The New Mac Pro

A lot of ink has been spilt over the past week discussing the design language adopted by iOS 7. It is, without a doubt, the most significant visual change to the platform since it was introduced. It’s fascinating, somewhat flawed, forward looking yet slightly regressive all at the same time. It deserves the attention it’s garnered.

But.

I keep finding myself thinking about this new Mac Pro. I’d always been a Mac Pro kind of person until my old Pro died and it looked like the product was stagnant so I bought a 27″ Core i7 iMac. Which was amazing and I totally fell in love. I’ll never need a Mac Pro again, I thought. Then the hard drive in that died and now I work on a relatively old MacBook Air as my primary. (It’s plugged into a 27″ Thunderbolt Display. I’m not an animal.) And, it turns out, even working on this old Air is fine. I don’t need the crazy compute muscle I used to think I needed.

But.

I keep finding myself thinking about this new Mac Pro. It’s not that I’m lusting after speed of the memory, SSD, CPU, or GPUs for what I do. The more I think about this new Mac Pro the more I find myself wanting to write software for it. To me it’s become the most interesting piece of new hardware since the original iPad. Well, maybe Retina in the iPhone 4 but that didn’t present an entire new class of problems to think about.

This new Mac Pro does. I don’t think Geekbench scores for this machine will be terribly meaningful.

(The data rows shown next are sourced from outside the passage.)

Organism: Homo sapiens

Regulation collected from pathway and interaction resources:
1. CDC42 (Cell division control protein 42 homolog) activates or inhibits [this gene product] [BioGRID, CA1, Cui2007, DIP, DOMINO, HINT, HPRD, InnateDB, IntAct, KEGG, SPIKE, Wang; PMID 9182573, 8798539, 9199170, 17563371, 8670801, 12745076, 18809683, 21876773, 26496610, 35271311, 8702968, 9535855, 12900413, 8756646, 12377780, 17145710]
2. RAC1 (Ras-related C3 botulinum toxin substrate 1) activates or inhibits [this gene product] [CA1, HINT, HPRD, InnateDB, IntAct, KEGG, SPIKE, Wang; PMID 8798539, 9199170, 18809683, 21451103, 23982733, 28007913, 35271311, 9535855, 19079338, 8670801, 8702968, 8756646, 15217908, 31980649]
3. CALM3 (Calmodulin-3) activates [this gene product] [CA1, Cui2007, HINT, InnateDB, Wang; PMID 11809768, 8670801, 11734550, 12446675, 26496610, 33961781, 35271311, 10608854, 12377780, 9182573]
4. PRKCA (Protein kinase C alpha type) activates [this gene product] [HPRD, PhosphoSite, REACH, SIGNOR, Sparser, iPTMnet, phosphoELM; PMID 15355962, 15695813, 21349850, 27815503, 28739799, 31474712, 25618329, 25733387]
5. CALM1 (Calmodulin-1) activates [this gene product] [BioGRID, CA1, Cui2007, HPRD, InnateDB, Wang; PMID 12446675, 11809768, 8670801, 10608854, 11734550, 12377780, 9182573]
6. CALM2 (Calmodulin-2) activates [this gene product] [CA1, Cui2007, InnateDB, Wang; PMID 11809768, 8670801, 10608854, 11734550, 12377780, 12446675, 9182573]
7. EGFR (Epidermal growth factor receptor) acts on [this gene product] [BioGRID, IntAct, NetPath, REACH; PMID 19114553, 21349850, 12577067, 22182509]
8. PRKCE (Protein kinase C epsilon type) activates [this gene product] [HPRD, PhosphoPoint, PhosphoSite, SIGNOR, Sparser, iPTMnet, phosphoELM; PMID 15355962, 15695813, 19295129, 21349850]
9. IKBKB (Inhibitor of nuclear factor kappa-B kinase subunit beta) acts on [this gene product] [PhosphoPoint, SPIKE; PMID 14743216, 17145710]
10. MAP3K3 (Mitogen-activated protein kinase kinase kinase 3) acts on [this gene product] [PhosphoPoint, SPIKE; PMID 14743216, 17145710]
11. MAP4K3 (Mitogen-activated protein kinase kinase kinase kinase 3) activates [this gene product] [PhosphoSite, REACH, SIGNOR, Sparser; PMID 31431460, 31640697]
12. MAPK1 (Mitogen-activated protein kinase 1) acts on [this gene product] [HPRD, InnateDB, PhosphoPoint; PMID 1497021909368021, 15655247]
13. RIPK3 (Receptor-interacting serine/threonine-protein kinase 3) acts on [this gene product] [PhosphoPoint, SPIKE; PMID 14743216, 17145710]
14. S100B (Protein S100-B) activates [this gene product] [HINT, HPRD, InnateDB, Wang; PMID 12377780, 33961781]
15. CLASP2 (CLIP-associating protein 2) activates [this gene product] [SIGNOR; PMID 19638411]
16. KDR (Vascular endothelial growth factor receptor 2) acts on [this gene product] [HPRD, InnateDB, PhosphoPoint; PMID 15217908]
17. MET (Hepatocyte growth factor receptor) activates [this gene product] [PhosphoSite, SIGNOR; PMID 33087447]
18. PRKACA (cAMP-dependent protein kinase catalytic subunit alpha) acts on [this gene product] [HPRD, PhosphoPoint; PMID 12938160]
19. SRC (Proto-oncogene tyrosine-protein kinase Src) activates [this gene product] [PhosphoSite, SIGNOR; PMID 33087447]
20. Signalling regulators without a cited paper, each activates [this gene product]: ILK, MYB, RAC2, RAC3 [Wang]
21. FOXP3 (Forkhead box protein P3) regulates transcription of [this gene product] [HTRIdb; PMID 20554955]
22. hsa-miR-124-3p targets the mRNA of [this gene product] [miRTarBase; PMID 15685193, 19843643, 21196113, 26934121]
23. Phosphorylation at Ser480 by MAP4K3 [PhosphoSite, REACH, SIGNOR, Sparser; PMID 31431460, 31640697]
24. Phosphorylation at Ser1443 by PRKCA [HPRD, PhosphoSite, REACH, SIGNOR, Sparser, phosphoELM; PMID 15355962, 15695813, 21349850, 25618329, 25733387]; PRKCE [HPRD, KEA, PhosphoSite, SIGNOR, Sparser, phosphoELM; PMID 15355962, 15695813, 19295129, 21349850]
25. Phosphorylation at Tyr1510 by SRC [PhosphoSite, SIGNOR; PMID 33087447]; MET [PhosphoSite, SIGNOR; PMID 33087447]
26. Binding partners, no direction known: ACTN4 [HINT, IntAct; PMID 22662192, 26496610]; AKAP5 [HPRD, InnateDB; PMID 12938160]; AKT1 [Cui2007, Wang]; CDH1 [HPRD, Wang; PMID 10608854]; CLIP1 [CA1, Cui2007, HPRD, Wang; PMID 12361581, 12110184]; CXCR2 [InnateDB, IntAct; PMID 21876773]; ERBB2 [InnateDB, IntAct; PMID 21724847]; GRB2 [DOMINO, NetPath, SPIKE; PMID 12577067, 17145710]; [this gene product] [HINT, InnateDB, NetPath; PMID 11238950, 27798963, 12577067, 17563371]; MPRIP [NetPath, SPIKE; PMID 12577067, 14743216]; MYL6B [BioGRID, HINT; PMID 21428964, 26496610, 35271311]; NPHS1 [HPRD, Lit-BM-17; PMID 15634346, 22662192]; SHC1 [NetPath, SPIKE; PMID 12577067, 20075861]; STAU1 [HPRD, InnateDB, SPIKE; PMID 15121898, 16049941]; TSG101 [HPRD, Lit-BM-17, SPIKE; PMID 17853893]; YWHAZ [HINT, InnateDB, SPIKE; PMID 15161933, 16161933]

Intercellular roles and location: intracellular, plasma membrane
NetPath pathways: Epidermal growth factor receptor (EGFR)

Target: IQGAP1
Identifier: P46940
Protein name: Ras GTPase-activating-like protein IQGAP1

Benchmarks have the curse of trying to capture how a machine will perform under typical, or extreme, conditions. What they don’t do is give a broad perspective of the actual capabilities of the machine. They’re informed by history. If you do something new history will be less relevant.

The new Mac Pro has two distinct GPUs. Each of which has “up to 6GB” of RAM which is sitting at the end of an “up to 40GB/s” PCI Express 3 bus. That’s some serious working space at the end of a very wide pipe, one that was, until a few years ago, what you’d have to direct RAM access.

This machine fascinates me not because it seems like it’ll make everything I currently do faster. It fascinates me because it’s fundamentally new. There’s only one CPU socket and it bets heavily on the bus and GPU performance. While this looks to software to be just another Mac, it isn’t. Its capabilities aren’t traditional. The CPU is a front end to a couple of very capable massively parallel processors at the end of a relatively fast bus. One of those GPUs isn’t even hooked up to do graphics. I think that’s a serious tell. If you leverage your massively parallel GPU to run a computation that runs even one second and in that time you can’t update your screen, that’s a problem. Have one GPU dedicated to rendering and a second available for serious computation and you’ve got an architecture that’ll feel incredible to work with.

I’ve no idea how this will actually work out. I expect Rev A. to be riddled with minor problems because of all the new suppliers and how new a design this machine actually is. I am very excited to see how things go, how this architecture plays itself out and how software adapts to make the best use of this sort of hardware.

Apple sat on the Mac Pro for years. They’ve come at the problem space with fresh eyes and have pointed in a direction I believe in. One that’s not particularly suited to getting the best scores on current benchmarks but one that’s more serious and looking to the future.

I’m not excited to buy the new Mac Pro for the speed advantage it will give me.

But.

I keep finding myself thinking up applications for all that compute power and dreaming up what kind of software I could write to take advantage of it.

Not since the iPad have I really rethought what was possible. Sure, iOS 7 is incredibly interesting and shakes everything up. But I think this new Mac Pro is exactly that. Something new.